I told myself I have to work today because on Monday I was unable to get much done for various reasons and now that I have done the two things I absolutely had to do I am finding it impossible to get myself to do anything else. I am tired and I don't feel like doing anything. this is perhaps a consequence of being so sleepy that I was unable to get myself in bed at 9:30 last night--I awoke at 11 with my forehead on the touchpad of my laptop. I do not remember closing my eyes but apparently I did and did not open them again for a little while. and although sleep did occur I cannot be certain of the quality of the type of sleep that occurs bent over in a chair with your face on your desk.
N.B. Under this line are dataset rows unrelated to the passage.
Galactose metabolism - Bdellovibrio bacteriovorus 109J
KEGG pathway bbac00052
Organism: Bdellovibrio bacteriovorus 109J (Prokaryotes > Bacteria > Bdellovibrionota > Bdellovibrio)
Class: Metabolism > Carbohydrate metabolism

Reactions
  UDP-alpha-D-galactose <=> UDP-glucose. UDP-glucose <=> UDP-alpha-D-galactose (R00291, EC 5.1.3.2). Catalysed by UDP-glucose 4-epimerase: EP01_01100.
  D-Tagatose 6-phosphate <=> D-Tagatose 1,6-bisphosphate. D-Tagatose 6-phosphate + ATP <=> D-Tagatose 1,6-bisphosphate + ADP (R03236, EC 2.7.1.11). Catalysed by 6-phosphofructokinase 1: EP01_02115.
  D-Tagatose 6-phosphate <=> D-Tagatose 1,6-bisphosphate. CTP + D-Tagatose 6-phosphate <=> CDP + D-Tagatose 1,6-bisphosphate (R03237, EC 2.7.1.11). Catalysed by 6-phosphofructokinase 1: EP01_02115.
  D-Tagatose 6-phosphate <=> D-Tagatose 1,6-bisphosphate. UTP + D-Tagatose 6-phosphate <=> UDP + D-Tagatose 1,6-bisphosphate (R03238, EC 2.7.1.11). Catalysed by 6-phosphofructokinase 1: EP01_02115.
  D-Tagatose 6-phosphate <=> D-Tagatose 1,6-bisphosphate. ITP + D-Tagatose 6-phosphate <=> IDP + D-Tagatose 1,6-bisphosphate (R03239, EC 2.7.1.11). Catalysed by 6-phosphofructokinase 1: EP01_02115.
  alpha-D-Glucose <=> alpha-D-Glucose 6-phosphate. ATP + alpha-D-Glucose <=> ADP + alpha-D-Glucose 6-phosphate (R01786, EC 2.7.1.2). Catalysed by glucokinase: EP01_16085.
  Sucrose => D-Glucose + D-Fructose. Sucrose + H2O <=> D-Fructose + D-Glucose (R00801, EC 3.2.1.20). Catalysed by alpha-glucosidase: EP01_07670.
  D-Glucose 1-phosphate <=> UDP-glucose. UTP + D-Glucose 1-phosphate <=> Diphosphate + UDP-glucose (R00289, EC 2.7.7.9). Catalysed by UTP--glucose-1-phosphate uridylyltransferase: EP01_11375.
  D-Glucose 1-phosphate <=> alpha-D-Glucose 6-phosphate (R00959, EC 5.4.2.2). Catalysed by phosphomannomutase / phosphoglucomutase: EP01_12110.
Carbon fixation pathways in prokaryotes in Sphingobium sp. SYK-6
Subsystem of Path2Models BMID000000140477, a genome-scale metabolic model of Sphingobium sp. SYK-6. It holds 33 reactions and 82 genes.
The model assigns no subsystems; reactions are grouped by the KEGG pathway of their KEGG reaction. Arrows are two-way because the pipeline did not curate directions.

reaction | equation | compartment | EC | gene rule | PMID
MNXR4958_i: Succinate:CoA ligase (ADP-forming) | ADP + phosphate + succinyl-CoA(5-) ⇌ CoA + succinate(2-) + ATP | intracellular | 6.2.1.4, 6.2.1.5 | SLG_00720 or SLG_32000 | -
MNXR55430_i: Succinate:(acceptor) oxidoreductase | H(+) + succinate(2-) + FAD ⇌ H(+) + FADH2 + fumarate(2-) | intracellular | 1.3.5.1, 1.3.99.1 | SLG_00660 or SLG_11930 or SLG_11940 or SLG_11950 | -
MNXR2338_i: (S)-malate hydro-lyase (fumarate-forming) | H2O + fumarate(2-) ⇌ (S)-malate | intracellular | 4.2.1.2 | SLG_04850 or SLG_09610 or MetaCyc_GI2Q_490_MONOMER or MetaCyc_GI2Q_968_MONOMER | -
MNXR3464_i: (S)-malate:NAD+ oxidoreductase | H(+) + NADH(2-) + oxaloacetate ⇌ NAD(+) + (S)-malate | intracellular | 1.1.1.299, 1.1.1.37, 1.1.1.38 | SLG_00710 | -
MNXR14596_i: succinyl-CoA:malate CoA-transferase | succinyl-CoA(5-) + (S)-malate ⇌ (S)-malyl-CoA + succinate(2-) | intracellular | 2.8.3.- | SLG_00720 or SLG_32000 | -
MNXR7109_i: (3S)-3-carboxy-3-hydroxypropanoyl-CoA glyoxylate-lyase (acetyl-CoA-forming) | acetyl-CoA(4-) + glyoxylate ⇌ (S)-malyl-CoA | intracellular | 4.1.3.24 | - | -
MNXR2899_i: (S)-3-Hydroxybutanoyl-CoA:NAD+ oxidoreductase | H(+) + NADH(2-) + acetoacetyl-CoA(4-) ⇌ (S)-3-hydroxybutanoyl-CoA(4-) + NAD(+) | intracellular | 1.1.1.157, 1.1.1.211, 1.1.1.35 | SLG_21380 or SLG_03210 | -
MNXR1863_i: (S)-3-Hydroxybutanoyl-CoA hydro-lyase | H2O + crotonoyl-CoA(4-) ⇌ (S)-3-hydroxybutanoyl-CoA(4-) | intracellular | 4.2.1.-, 4.2.1.116, 4.2.1.17, 4.2.1.55 | SLG_15980 or SLG_21380 or MetaCyc_GI2Q_773_MONOMER or MetaCyc_GI2Q_1614_MONOMER or MetaCyc_GI2Q_2510_MONOMER or MetaCyc_GI2Q_3550_MONOMER | -
MNXR3644_i: 5-methyltetrahydrofolate:NAD+ oxidoreductase | H(+) + NADH(2-) + (6R)-5,10-methylenetetrahydrofolate ⇌ 5-methyltetrahydrofolate(2-) + NAD(+) | intracellular | 1.5.1.20 | SLG_12750 or MetaCyc_GI2Q_1285_MONOMER | -
MNXR30609_i: isocitrate hydro-lyase (cis-aconitate-forming) | H2O + cis-aconitate(3-) ⇌ isocitrate(3-) | intracellular | 4.2.1.3 | SLG_37460 | -
MNXR31729_i: Isocitrate:NADP+ oxidoreductase (decarboxylating) | CO(2) + 2-oxoglutarate + NADPH ⇌ NADP(+) + isocitrate(3-) | intracellular | 1.1.1.42 | SLG_15400 | -
MNXR8994_i: 3-oxopropanoate:NADP+ oxidoreductase (CoA-malonylating) | H(+) + malonyl-CoA(5-) + NADPH ⇌ CoA + 3-oxopropanoate + NADP(+) | intracellular | 1.2.1.-, 1.2.1.18, 1.2.1.75 | SLG_28150 | -
MNXR3642_i: 5,10-methylenetetrahydrofolate:NADP+ oxidoreductase | (6R)-5,10-methylenetetrahydrofolate + NADP(+) ⇌ (6R)-5,10-methenyltetrahydrofolate + NADPH | intracellular | 1.5.1.5 | SLG_03300 or SLG_20320 or MetaCyc_GI2Q_332_MONOMER or MetaCyc_GI2Q_2063_MONOMER | -
MNXR3641_i: 5,10-Methenyltetrahydrofolate 5-hydrolase (decyclizing) | H2O + (6R)-5,10-methenyltetrahydrofolate ⇌ H(+) + 10-formyltetrahydrofolate(2-) | intracellular | 3.5.4.9, 6.3.4.3 | SLG_03300 or SLG_20320 or MetaCyc_GI2Q_1286_MONOMER or MetaCyc_GI2Q_332_MONOMER | -
MNXR2319_i: Formate:tetrahydrofolate ligase (ADP-forming) | ATP + formate + (6S)-5,6,7,8-tetrahydrofolate ⇌ 10-formyltetrahydrofolate(2-) + ADP + phosphate | intracellular | 3.5.4.9, 6.3.4.3 | SLG_12760 or SLG_01680 or SLG_15010 or MetaCyc_GI2Q_1286_MONOMER | -
MNXR6148_i: formate:NADP+ oxidoreductase | formate + NADP(+) ⇌ CO(2) + NADPH | intracellular | 1.2.1.2, 1.2.1.43 | SLG_12900 or SLG_12910 or SLG_12930 or SLG_12940 or SLG_18500 or SLG_19150 | -
MNXR4381_i: phosphate:oxaloacetate carboxy-lyase (adding phosphate;phosphoenolpyruvate-forming) | H(+) + oxaloacetate + phosphate ⇌ CO(2) + H2O + phosphoenolpyruvate | intracellular | 4.1.1.31 | SLG_06270 or SLG_14800 | -
MNXR56605_i: pyruvate:ferredoxin 2-oxidoreductase (CoA-acetylating) | H(+) + CO(2) + reduced ferredoxin + acetyl-CoA(4-) ⇌ CoA + oxidized ferredoxin + pyruvate | intracellular | 1.2.7.-, 1.2.7.1 | SLG_00750 or SLG_09680 or SLG_11810 or SLG_18960 or SLG_18970 or SLG_23990 or SLG_24000 or SLG_36230 or SLG_36250 | -
MNXR3972_i: 2-oxoglutarate:ferredoxin oxidoreductase (decarboxylating) | 2 H(+) + CO(2) + 2 reduced ferredoxin + succinyl-CoA(5-) ⇌ CoA + 2 oxidized ferredoxin + 2-oxoglutarate | intracellular | 1.2.7.3 | SLG_00730 or SLG_00740 or SLG_00750 or SLG_09680 or SLG_36250 | -
MNXR4389_i: ATP:pyruvate,phosphate phosphotransferase | pyruvate + ATP + phosphate ⇌ H(+) + diphosphate(3-) + AMP + phosphoenolpyruvate | intracellular | 2.7.9.1 | SLG_17310 or MetaCyc_GI2Q_1752_MONOMER | -
MNXR4414_i: ATP:pyruvate,water phosphotransferase | H2O + pyruvate + ATP ⇌ 2 H(+) + AMP + phosphoenolpyruvate + phosphate | intracellular | 2.7.9.2 | SLG_06530 or SLG_06540 or SLG_16880 or SLG_05190 or MetaCyc_GI2Q_1708_MONOMER | -
MNXR453_i: Acetate:CoA ligase (AMP-forming) | diphosphate(3-) + AMP + acetyl-CoA(4-) ⇌ CoA + acetate + ATP | intracellular | 6.2.1.1 | SLG_00120 or MetaCyc_GI2Q_12_MONOMER | -
MNXR390_i: ATP:acetate phosphotransferase | acetyl phosphate(2-) + ADP ⇌ acetate + ATP | intracellular | 2.7.2.1, 2.7.2.15 | SLG_24880 or MetaCyc_GI2Q_2527_MONOMER | -
MNXR4112_i: Pyruvate:carbon-dioxide ligase (ADP-forming) | pyruvate + ATP + bicarbonate ⇌ H(+) + oxaloacetate + ADP + phosphate | intracellular | 6.4.1.1 | SLG_06500 | -
MNXR389_i: acetyl-CoA:oxaloacetate C-acetyltransferase [(pro-S)-carboxymethyl-forming, ADP-phosphorylating] | CoA + citrate + ATP ⇌ acetyl-CoA(4-) + oxaloacetate + ADP + phosphate | intracellular | 2.3.3.8, 4.1.3.6 | SLG_25260 or SLG_09700 or SLG_14830 | -
MNXR341_i: Acetyl-CoA:acetyl-CoA C-acetyltransferase | CoA + acetoacetyl-CoA(4-) ⇌ 2 acetyl-CoA(4-) | intracellular | 2.3.1.16, 2.3.1.9 | SLG_21370 or SLG_24630 or SLG_24730 or SLG_31440 | -
MNXR358_i: Acetyl-CoA:carbon-dioxide ligase (ADP-forming) | H(+) + malonyl-CoA(5-) + ADP + phosphate ⇌ acetyl-CoA(4-) + ATP + bicarbonate | intracellular | 6.4.1.2 | SLG_06510 or SLG_06520 or SLG_13680 or SLG_16270 or SLG_16280 or SLG_17810 | -
MNXR4384_i: Propanoyl-CoA:carbon-dioxide ligase (ADP-forming) | H(+) + (S)-methylmalonyl-CoA(5-) + ADP + phosphate ⇌ ATP + bicarbonate + propionyl-CoA(4-) | intracellular | 6.4.1.3 | SLG_24670 or SLG_24740 | -
MNXR4502_i: acetyl-CoA:phosphate acetyltransferase | CoA + acetyl phosphate(2-) ⇌ acetyl-CoA(4-) + phosphate | intracellular | 2.3.1.8 | MetaCyc_GI2Q_2526_MONOMER | -
MNXR443_i: citrate hydro-lyase (cis-aconitate-forming) | H2O + cis-aconitate(3-) ⇌ citrate | intracellular | 4.2.1.3, 4.2.1.4 | SLG_37460 or MetaCyc_GI2Q_1131_MONOMER or MetaCyc_GI2Q_3801_MONOMER | -
MNXR3604_i: (R)-Methylmalonyl-CoA CoA-carbonylmutase | succinyl-CoA(5-) ⇌ (R)-methylmalonyl-CoA(5-) | intracellular | 5.4.99.2 | SLG_24700 | -
MNXR3601_i: Methylmalonyl-CoA epimerase | (R)-methylmalonyl-CoA(5-) ⇌ (S)-methylmalonyl-CoA(5-) | intracellular | 5.1.99.1 | SLG_24720 | -
MNXR4458_i: 3-Hydroxypropionyl-CoA hydro-lyase | H2O + acryloyl-CoA(4-) ⇌ 3-hydroxypropanoyl-CoA(4-) | intracellular | 4.2.1.116, 4.2.1.17 | SLG_15980 or SLG_21380 | -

at 6:45 my alarm went off and I did not hit snooze because they were playing bowie's "ashes to ashes" which is not only one of my favorite songs ever but this morning it fit with weird dream logic into the dream it interrupted and I was like whoa.. I have to listen to this. so I turned the volume down so as not to wake my housemate and once the song was over I was awake so got up.

anyway I seem to have run out of steam around 11:30 and haven't done much since. am currently drinking the monster drink and taking another klonopin to see if the speedball will get me into a social enough mood to go over to usf and get my "usfconnect" account set up so that I can then set up a discussion board for the class.

if it just puts me to sleep then I guess I'll sleep. I have to go out and find food too. I feel the need for protein beyond what my whole milk provides me. oh and my prescriptions should be ready which is not particularly convenient in relation to going to usf but at least the bus routing would all give me something to do besides stare under heavy eyelids at the computer screen.

I need to get a bus pass. too much bussing around this semester to pay as I go.